• Mar 7, 2006
The new 2006 Buick Lucerne is a very large car, which is a good thing considering it has mighty large shoes to fill. It not only replaces the LeSabre in Buick’s lineup but also pinch hits for the now defunct Park Avenue. This means that the Lucerne’s price cuts a wide swath, with the entry level CX beginning at $25,990 and our range topping CXS tester starting at $34,990.

From this it’s apparent that the Lucerne was designed to compete on many different levels. Where the LeSabre fought tooth and nail for the middle class family sedan dollar, the Park Avenue went after luxo-cruiser cash. The Lucerne must attract attention from both types of clientele if it’s to be considered a successful replacement. We were handed the keys to an executive class CXS and plan to find out over the next week whether the Lucerne can fill both of Buick’s vacant shoes.



As we said earlier, the Lucerne CXS starts at  $34,990 and comes out of the box with the venerable Northstar V8 that produces 275 hp and 295 ft-lbs. of torque. Our tester was fitted with a few upscale options like premium paint (Sharkskin, $995); a Driver Confidence package with remote start, theft deterrent and parking assist ($595); heated and cooled front seats ($500); a 6-disc CD changer ($300) and heated washer fluid ($100). With those niceties checked off the price of our Lucerne went up to the not insignificant sum of $36,755.



The first thought we had was wondering how a sedan that starts around $26K could compete in the clouds with such FWD entry-level luxury cars as the Lexus ES330 and Toyota Avalon. Toyota’s power players are the two vehicles most often mentioned in the same breath as the Lucerne, and rightly so as all three compete for a curious group of consumers that values aesthetics over acceleration, plushness over performance and cushiness over captivating handling.



The Lucerne at once arrests its audience with exterior styling that is elegant in form and restrained in execution. Cladding of any form has been banished from this Buick’s skin, leaving a tightly wrapped layer of Sharkskin-colored sheetmetal around this large sedan’s body. It’s an austere shape that looks as if it could swap silhouettes with an Infiniti Q45. The rear end from dead on reminds us of the last generation Audi A8.



The Lucerne’s design would be well received regardless of which automaker’s badge it was wearing, but the fact it sprung from GM’s No. 2 pencils makes it more impressive. This is not to say that Buicks of the recent past have been ugly (save the Skylark), just forgettable. In our eyes the Lucerne, however, would easily garner more glances on the street than the new edge Avalon and swollen ES330.



Devoid of any visual frivolity the Lucerne’s design impresses with details like the smart looking halogen projection fog lamps embedded in the two lower intakes, the 18-inch 10-spoke aluminum wheels, the conservative use of chrome trim to frame the windows and, of course, those port holes.
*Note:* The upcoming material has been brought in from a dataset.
Candidate Homo sapiens genes, from OCR of the figure and alias matching: COP1, POR

Caption: A model on the action of EIN3/EIL1 and PIF1 in regulating cotyledon greening. EIN3/EIL1 and PIF1 are two classes of transcription factors that redundantly regulate chlorophyll synthesis and alleviate photooxidation of etiolated seedlings. EIN3/EIL1 and PIF1 are able to induce POR gene expression by directly binding to their promoters, and regulate a number of tetrapyrrole pathway genes to repress the accumulation of protochlorophyllide, a phototoxic intermediate in chlorophyll synthesis. Ethylene enhances seedling greening by activating EIN3/EIL1 via its canonical signal transduction pathway. Far-red light (FR) blocks seedling greening through PhyA-mediated direct inhibition of PIF1 or indirect repression of COP1, a positive regulator of EIN3/EIL1 and PIF1. Arrows and bars represent positive and negative regulation, respectively. Solid and dotted lines indicate direct and indirect regulation, respectively.
Paper: EIN3/EIL1 cooperate with PIF1 to prevent photo-oxidation and to promote greening of Arabidopsis seedlings. Shangwei Zhong, et al. Proc Natl Acad Sci U S A. 2009 Dec 15;106(50):21431-21436. PMC2795496, F5
Pathway figure: A model on the action of EIN3/EIL1 and PIF1 in regulating cotyledon greening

The front fenders of the CXS are flanked with four port holes each, signifying the eight cylinders of the Northstar V8 beating underhood. Lucernes with a V6 get only three vents per side, which is sure to cause port hole-envy for those owners who notice.



The leanness of the Lucerne’s shape can ironically be credited to the car’s dimensions, which are XXL. In a quick comparison of the Lucerne’s dimensions with the Ford Five-Hundred, Acura RL, Lexus ES330 and Toyota Avalon, we see that the Lucerne boasts the longest length at 203.2 inches and biggest wheelbase at 115.6 inches. With a width of 73.8 inches, however, those dimensions combine to make the car look long, thin and low. It’s the shape you’d expect of something that traverses lengthy interstates with more ease than it tackles the twisties, something like a freight train for the highway.



Any and all flattery earned by the Lucerne’s exterior in this first part of our review is in reality deserved, and you should know they are not being typed by the hands of someone with a permanent seat on GM’s bandwagon. In fact, this scribe has been accused of being a “GM basher” more often than being someone who knows what he’s talking about. So it’s with a bit of humility that Day 1-2 of this review comes to a close.



We’re nowhere near done going over the Lucerne’s faults and fine points. We haven’t cracked a door yet to see what the vehicle’s inner sanctum has to offer, nor have we turned its key and mashed the gas. Can Buick’s super-size sedan maintain its momentum as we go forward? It’s been a long time since the Buick brand has fielded a player that could compete well in the big league of large cars, and the Lucerne needs to be an all-star here. Tune in the rest of this week to find out if it makes contact or misses completely with the masses.





[Click sticker above to enlarge]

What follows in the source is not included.